Today, scientists from the Event Horizon Telescope released a picture that will go down in scientific history: the first-ever image of a black hole. But there’s more to science than pretty pictures. Alongside the release, scientists dropped six papers documenting how they created the image and what they’ve already learned about the black hole at the center of M87, a galaxy 55 million light-years away.
“This is just the beginning,” Avery Broderick, physicist at the Perimeter Institute and the University of Waterloo said during a National Science Foundation press conference. Researchers are anticipating doing “amazing science” by “studying this image closely and repeating this story,” he said.
Black holes are places in space so dense, with such immense gravity, that beyond a certain boundary called the “event horizon,” light cannot escape. Using a technique called very long baseline interferometry, eight telescopes around the world were able to collect data from the black hole at the center of the galaxy M87 back in 2017. Researchers combined radio-wave data from each telescope, creating the image. While the final image is not a photograph and required significant data analysis and modelling to create, several independent techniques were used to process the data, and the shadow always remained in the final images, according to one of the papers.
Most importantly, this image once again proves that the main theory that physicists use to explain the force of gravity, the theory of general relativity, is correct. Yale astrophysicist Priyamvada Natarajan told Gizmodo in an email that the picture also offers the strongest evidence yet that what we’ve long thought about galaxies is true—that they contain supermassive black holes at their centres that contain points-of-no-return for light, called event horizons. In short, they’re not just big dense balls, but something scarier.

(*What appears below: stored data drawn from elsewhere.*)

Fatty acid elongation in Propionibacterium acnes ATCC 11828
Subsystem of Path2Models BMID000000142458, a genome-scale metabolic model of Propionibacterium acnes ATCC 11828. It holds 7 reactions and 4 genes.
The model assigns no subsystems; reactions are grouped by the KEGG pathway of their KEGG reaction. Arrows are two-way because the pipeline did not curate directions.

1. (S)-Hydroxyhexanoyl-CoA hydro-lyase (MNXR1866_i), EC 4.2.1.-, 4.2.1.17, 4.2.1.74
   H2O + trans-hex-2-enoyl-CoA <=> (S)-3-hydroxyhexanoyl-CoA  (intracellular)
   Genes: TIIST44_02280

2. (S)-Hydroxyoctanoyl-CoA hydro-lyase (MNXR1867_i), EC 4.2.1.17, 4.2.1.74
   H2O + trans-oct-2-enoyl-CoA <=> (S)-3-hydroxyoctanoyl-CoA  (intracellular)
   Genes: TIIST44_02280

3. (S)-Hydroxydecanoyl-CoA hydro-lyase (MNXR1868_i), EC 4.2.1.17, 4.2.1.74
   H2O + trans-dec-2-enoyl-CoA <=> (S)-3-hydroxydecanoyl-CoA  (intracellular)
   Genes: TIIST44_02280

4. (S)-3-Hydroxydodecanoyl-CoA hydro-lyase (MNXR1869_i), EC 4.2.1.17, 4.2.1.74
   H2O + trans-dodec-2-enoyl-CoA(4-) <=> (S)-3-hydroxylauroyl-CoA  (intracellular)
   Genes: TIIST44_02280

5. (S)-3-Hydroxytetradecanoyl-CoA hydro-lyase (MNXR1870_i), EC 4.2.1.17, 4.2.1.74
   H2O + trans-tetradec-2-enoyl-CoA <=> (S)-3-hydroxytetradecanoyl-CoA  (intracellular)
   Genes: TIIST44_02280

6. (S)-3-Hydroxyhexadecanoyl-CoA hydro-lyase (MNXR1871_i), EC 4.2.1.17, 4.2.1.74
   H2O + (E)-hexadec-2-enoyl-CoA <=> (S)-3-hydroxypalmitoyl-CoA  (intracellular)
   Genes: TIIST44_02280

7. Palmitoyl-CoA hydrolase (MNXR1988_i), EC 3.1.2.2, 3.1.2.22
   H2O + palmitoyl-CoA <=> H(+) + palmitate + CoA  (intracellular)
   Genes: TIIST44_09475 or TIIST44_00970 or TIIST44_03980

Genes: TIIST44_02280, TIIST44_09475, TIIST44_00970, TIIST44_03980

This alone is a huge deal. Despite their chaos, general relativity says that a black hole’s behaviour can be predicted based on just three properties: its mass, spin, and electric charge. Much smaller black holes seem follow these rules, as per observations from the LIGO and Virgo gravitational wave detectors, which measure disturbances in spacetime from black holes colliding. But perhaps there’s something we weren’t seeing, some effect that only comes about in larger black holes, and maybe these potential differences could help describe some mysteries of the Universe, like dark matter.
But these first results from the Event Horizon Telescope suggest that both big and small black holes obey the same rules. “Just seeing that [M87’s black hole] looks like a black hole at billions of times the mass of the Sun, and LIGO’s black holes look like black holes at a few tens of times the mass of the Sun, is already constraining potential modifications to gravity,” Maya Fishbach, graduate student in the University of Chicago department of astronomy and astrophysics, told Gizmodo. What she means is that those hoping to use potential new effects caused by differences in black hole size to solve mysteries like dark matter will need to look elsewhere for answers.
Creating the image also taught us the specifics of the black hole itself. The image doesn’t show the black hole’s event horizon, but a shadow cast by the light around it due to the unstable orbits of photons around the central object. Still, scientists know that the shadow is around five times the Schwarzschild radius, or the size of the event horizon. That’s enough to infer some of the black hole’s properties—researchers calculated its mass, for example, at 6.5 billion times the mass of the Sun.
Another result comes not from the shadow itself, but from the ring of radiation surrounding it. You might notice that it’s asymmetric —it seems to glow stronger on the bottom part of the image than on the top. Past observations of galaxy M87 demonstrate that it’s launching a high-energy jet of matter from its center, and physicists have hypothesized that the jet could be powered by energy associated with the black hole spinning. The asymmetry in the glow provides evidence that the black hole is indeed spinning, which could be powering the jet. The rest of the shape would be due to gravitational lensing—the black hole warping light from the stuff behind it, according to the paper published in The Astrophysical Journal Letters.
But they haven’t actually observed the jet yet, Kazunori Akiyama, postdoctoral fellow at the MIT Haystack Observatory leading the EHT imaging group, explained to Gizmodo by phone. And that’s an important area to study, since it could explain how the galaxy M87 evolves more generally—but they don’t yet have the image sensitivity to see the jet itself, nor the jet-forming region.
Then, there’s the unanswered question of whether physicists will be able to see changes to the region around the black hole over time, Akiyama explained. The group produced four images, one from each night that they observed with the telescope—and each image looked slightly different. “We don’t have enough data to locate the origin of the time variation,” Akiyama said. “But we believe that by accumulating observations over the next year with additional telescopes, we can identify what’s changing the black hole image.”
More telescopes will join the effort, and hopefully we’ll also soon see an image of Sagittarius A*, the black hole at the center of our own galaxy. Imaging that black hole has proven more difficult, as it’s much smaller and there’s more motion around it.
Today, we’ve got an incredible picture. And soon we’ll get a whole lot more incredible science to ponder over.